These are a few of my favorite things. heh. Not really. Well they used to be. But then one day I grew up and now sleeping, wine and silence are a few of my favorite things :) So Heather sorta kinda unoficially tagged us all to write about sex. More specifically what makes for good or bad sex. I love reading about everyone's sex lives of course, but I must say it makes for some nervous blog reading at work! hah.
It's easier for me to talk about all the bad sex of my past. For some reason it seems like the bad sex was more memorable. Maybe my subconscious was preparing to blog about this in the future. The second reason why it's easier for me to talk about the bad sex is because of that fact that I would like for my husband to somehow think that all of the sex in my past was horrible. That it doesn't count. Although maybe since he knows that I was far from a virgin on my wedding day, he really believes me when I tell him that he's the best lover I've ever had. Of course sex can't always be incredible, but when it IS incredible, it surpasses all my previous experiences by far.
The worst sex of my life took place while I was in college. It was really unfair. M was a great, great guy. Some of you may have read my comment about him on Heather's blog, but after some thinking, I honnestly believe 2 inches of love is being generous. I kid you not. I vividly our very first boner-worthy make out session... I reached to grab his love bone for the first time... and I couldn't find it. I seriously considered the possibility of M being a transexual at that very moment. Further investigating revealed that at his full potential, at his full glory, M extended a whole 2 inches. And that's being generous. If I press my thumb and my index together, it would completely cover the lenght of him. I remember once a long long time ago seing an online gallery of ridiculously small male genitalia. His was just like that. The kind that completely dissappears when he's sitting down. I was determined to not let his size bother me. Size isn't supposed to matter after all. Despite our very best efforts, we sadly came to the realization that it just was not meant to be. Our efforts were impeded by my overall body fat, and his horizontal disability. The only type of sex possible for us was manual and oral. After three months of this I could not take it anymore and broke up with M. He was heartbroken. He shaved his head right before his university graduation pictures. His mother was furious with me. I loved him, but I knew that I could definitely not live a sexless life. A month later, we met by coincidence at the Igloo bar, and I stupidly let myself fall for his teary love declaration once again. It hurt even more to have to break up once more. I still think about him sometimes, about how I could have possibly made it easier on him. (One of the things I regret saying to him was that I could not stay with him because I wanted kids someday... That really hurt his male ego.)

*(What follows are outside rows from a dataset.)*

- ATP [cytosol] + H2O [cytosol] + Myo-Inositol [extracellular space] → ADP [cytosol] + H+ [cytosol] + Myo-Inositol [cytosol] + Phosphate [cytosol]. Inositol transport in via ABC transport, encoded by CLOINNGCF_009876375_21535.
- ATP [cytosol] + H2O [cytosol] + Potassium [extracellular space] → ADP [cytosol] + H+ [cytosol] + Potassium [cytosol] + Phosphate [cytosol]. Potassium ABC transporter (EC 3.6.3.10, 3.6.3.12), encoded by CLOINNGCF_009876375_05695 or (CLOINNGCF_009876375_05685 and CLOINNGCF_009876375_05690).
- Potassium [extracellular space] ⇌ Potassium [cytosol]. Potassium transport via uniport (facilitated diffusion), encoded by CLOINNGCF_009876375_05660 or CLOINNGCF_009876375_19310 or (CLOINNGCF_009876375_05665 and CLOINNGCF_009876375_05670).
- ATP [cytosol] + H2O [cytosol] + L-Leucine [extracellular space] → ADP [cytosol] + H+ [cytosol] + L-Leucine [cytosol] + Phosphate [cytosol]. L-leucine transport via ABC system, encoded by CLOINNGCF_009876375_02785 or CLOINNGCF_009876375_05385 or CLOINNGCF_009876375_05390 or CLOINNGCF_009876375_06330 or (CLOINNGCF_009876375_01445 and CLOINNGCF_009876375_01450 and CLOINNGCF_009876375_01455 and CLOINNGCF_009876375_01460 and CLOINNGCF_009876375_01465).
- H+ [extracellular space] + L-Leucine [extracellular space] → H+ [cytosol] + L-Leucine [cytosol]. L leucine reversible transport via proton symport, encoded by CLOINNGCF_009876375_20160 or CLOINNGCF_009876375_21525 or (CLOINNGCF_009876375_21520 and CLOINNGCF_009876375_21525).
- ATP [cytosol] + H2O [cytosol] + Lysine-glutamine-glycine tripeptide [extracellular space] → ADP [cytosol] + H+ [cytosol] + Lysine-glutamine-glycine tripeptide [cytosol] + Phosphate [cytosol]. Tripeptide transport, no gene assigned.
- ATP [cytosol] + H2O [cytosol] + Maltoheptaose [extracellular space] → ADP [cytosol] + H+ [cytosol] + Maltoheptaose [cytosol] + Phosphate [cytosol]. MALTHPabc, encoded by CLOINNGCF_009876375_21535.
- ATP [cytosol] + H2O [cytosol] + Maltohexaose [extracellular space] → ADP [cytosol] + H+ [cytosol] + Maltohexaose [cytosol] + Phosphate [cytosol]. Maltohexaose transport via ABC system, encoded by CLOINNGCF_009876375_21405.
- ATP [cytosol] + H2O [cytosol] + Maltotriose [extracellular space] → ADP [cytosol] + H+ [cytosol] + Maltotriose [cytosol] + Phosphate [cytosol]. Maltotriose transport via ABC system (EC 3.6.3), encoded by CLOINNGCF_009876375_21405.
- ATP [cytosol] + H2O [cytosol] + Maltose [extracellular space] → ADP [cytosol] + H+ [cytosol] + Maltose [cytosol] + Phosphate [cytosol]. Maltose transport via ABC system (EC 3.6.3.19), encoded by CLOINNGCF_009876375_21405 or CLOINNGCF_009876375_21420 or CLOINNGCF_009876375_21535 or (CLOINNGCF_009876375_03520 and CLOINNGCF_009876375_21135 and CLOINNGCF_009876375_21140).
- Maltose [extracellular space] + Phosphoenolpyruvate [cytosol] → Maltose 6'-phosphate [cytosol] + Pyruvate [cytosol]. Maltose transport via PEP:Pyr PTS, encoded by (CLOINNGCF_009876375_12930 and CLOINNGCF_009876375_13070) or (CLOINNGCF_009876375_04250 and CLOINNGCF_009876375_11955 and CLOINNGCF_009876375_15940) or (CLOINNGCF_009876375_08610 and CLOINNGCF_009876375_11325 and CLOINNGCF_009876375_11955 and CLOINNGCF_009876375_15940).
- 2 H+ [extracellular space] + L-Lactate [cytosol] + L-Malate [extracellular space] + Sodium [cytosol] → 2 H+ [cytosol] + L-Lactate [extracellular space] + L-Malate [cytosol] + Sodium [extracellular space]. Malate HNa lactate antiporter, encoded by CLOINNGCF_009876375_17680.
- L-Malate [extracellular space] + Sodium [extracellular space] → L-Malate [periplasm] + Sodium [periplasm]. Na+/malate symporter, no gene assigned.
- D-Mannose [extracellular space] + Phosphoenolpyruvate [cytosol] → D-Mannose 6-phosphate [cytosol] + Pyruvate [cytosol]. D-mannose transport via PEP:Pyr PTS, encoded by (CLOINNGCF_009876375_01320 and CLOINNGCF_009876375_11345) or (CLOINNGCF_009876375_03425 and CLOINNGCF_009876375_11345) or (CLOINNGCF_009876375_04405 and CLOINNGCF_009876375_05315) or (CLOINNGCF_009876375_06030 and CLOINNGCF_009876375_11435 and CLOINNGCF_009876375_11440) or (CLOINNGCF_009876375_08620 and CLOINNGCF_009876375_11955 and CLOINNGCF_009876375_15940) or (CLOINNGCF_009876375_08625 and CLOINNGCF_009876375_11955 and CLOINNGCF_009876375_15940) or (CLOINNGCF_009876375_08630 and CLOINNGCF_009876375_11955 and CLOINNGCF_009876375_15940) or (CLOINNGCF_009876375_11955 and CLOINNGCF_009876375_15940 and CLOINNGCF_009876375_19065) or (CLOINNGCF_009876375_03430 and CLOINNGCF_009876375_11325 and CLOINNGCF_009876375_11955 and CLOINNGCF_009876375_15940) or (CLOINNGCF_009876375_06805 and CLOINNGCF_009876375_10140 and CLOINNGCF_009876375_13010 and CLOINNGCF_009876375_18400) or (CLOINNGCF_009876375_10240 and CLOINNGCF_009876375_16805 and CLOINNGCF_009876375_17765 and CLOINNGCF_009876375_18105) or (CLOINNGCF_009876375_22090 and CLOINNGCF_009876375_22095 and CLOINNGCF_009876375_22100 and CLOINNGCF_009876375_22110).
- ATP [cytosol] + H2O [cytosol] + L-Methionine Sulfoxide [extracellular space] → ADP [cytosol] + H+ [cytosol] + L-Methionine Sulfoxide [cytosol] + Phosphate [cytosol]. L-Methionine S-oxide transport via ABC system, encoded by CLOINNGCF_009876375_05930.
- ATP [cytosol] + H2O [cytosol] + L-methionine-R-sulfoxide [extracellular space] → ADP [cytosol] + H+ [cytosol] + L-methionine-R-sulfoxide [cytosol] + Phosphate [cytosol]. L-Methionine R-oxide transport via ABC system, encoded by CLOINNGCF_009876375_05930.
- ATP [cytosol] + H2O [cytosol] + L Methionine S oxide [extracellular space] → ADP [cytosol] + H+ [cytosol] + L Methionine S oxide [cytosol] + Phosphate [cytosol]. L methionine S oxide transport via ABC system, encoded by CLOINNGCF_009876375_05940 or CLOINNGCF_009876375_06330.
- ATP [cytosol] + H2O [cytosol] + L-Methionine [extracellular space] → ADP [cytosol] + H+ [cytosol] + L-Methionine [cytosol] + Phosphate [cytosol]. L-methionine transport via ABC system, encoded by CLOINNGCF_009876375_02785 or CLOINNGCF_009876375_05385 or CLOINNGCF_009876375_05390 or CLOINNGCF_009876375_05940 or CLOINNGCF_009876375_06330 or CLOINNGCF_009876375_11900 or (CLOINNGCF_009876375_05930 and CLOINNGCF_009876375_11900) or (CLOINNGCF_009876375_05935 and CLOINNGCF_009876375_05940).
- Magnesium [cytosol] ⇌ Magnesium [extracellular space]. Magnesium transport in/out via permease (no H+), encoded by CLOINNGCF_009876375_02655 or CLOINNGCF_009876375_05050 or CLOINNGCF_009876375_05750 or CLOINNGCF_009876375_06560 or CLOINNGCF_009876375_15630 or CLOINNGCF_009876375_16460.
- D-Mannitol [extracellular space] + Phosphoenolpyruvate [cytosol] → D-Mannitol 1-phosphate [cytosol] + Pyruvate [cytosol]. Mannitol transport via PEP:Pyr PTS, encoded by CLOINNGCF_009876375_14470 or (CLOINNGCF_009876375_11955 and CLOINNGCF_009876375_15940) or (CLOINNGCF_009876375_11955 and CLOINNGCF_009876375_14470 and CLOINNGCF_009876375_15940) or (CLOINNGCF_009876375_11955 and CLOINNGCF_009876375_14475 and CLOINNGCF_009876375_15940).
- ATP [cytosol] + H2O [cytosol] + Manganese [extracellular space] → ADP [cytosol] + H+ [cytosol] + Manganese [cytosol] + Phosphate [cytosol]. Manganese transport via ABC system (EC 3.6.3.35), encoded by CLOINNGCF_009876375_00900 or CLOINNGCF_009876375_20745.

Okay to be completely honnest, I kind of cheated on him before breaking up with him. And I left him three days before Christmas. That's why I could have been more considerate of his feelings. The guy I cheated on him with was A. He was huge. He completely filled me. I couldn't stop grinning while we were doing it. He even commented on that. It must have boosted his ego. Despite the pleasant fullness feeling, it wasn't amazing sex. It was good sex. But not amazing. I was ridden with guilt ecause even though I was done with M in my mind, I hadn't made it official yet. I was cheating on a good guy.
Another pretty bad sexual experience I'm not sure I should blog about since one of my best friends, who reads this blog, knows him. And his wife. He is the second shortest penis I've ever met. I'll just say that he wanted us to use his wife's dildo. He was separated at the time. Now they're back together. What a cute happy ending. She's reunited with her husband and with her dildo.
Sadly, I've have a few more bad sex stories, but this is getting depressing. Let's move on to the good stuff.
The greatest sex of my life is in my present. My only complaint is that I would like it more often. Way more often. I guess all good things come to those who wait. The wait is worth it.
I'm trying to think of the other good sexual experiences in my life but I'm realizing that all those adventures ended rather sourly. I've never had any nasty breakups, just nasty heartbreaks on mine or their part.
When I first met Steph, I was determined to never get involved romantically with him despite my strong feelings for him. I did not want to date a fat guy. I'm a fat girl, it's not like I was discriminating, it was just that from my previous experiences, fat sex was not the greatest. I think I knew I was going to marry him the first time we had sex. That was the time the pizza delivery guy interrupted us. If I wasn't sure then I knew for sure that I was going to marry him when he shielded me from boiling hot water in our dysfunctional appartment shower. I have always felt so safe in his presence.
So I guess I really don't think there is a way to foresee if sex with someone is going to be good, passable or bad. Although I think when you're truly in love, it can't be bad.
P.S. One of my best sexual experiences did include sex, drugs and rock n' roll. Although not too hardcore. It was sex, marijuana and Radiohead hehe.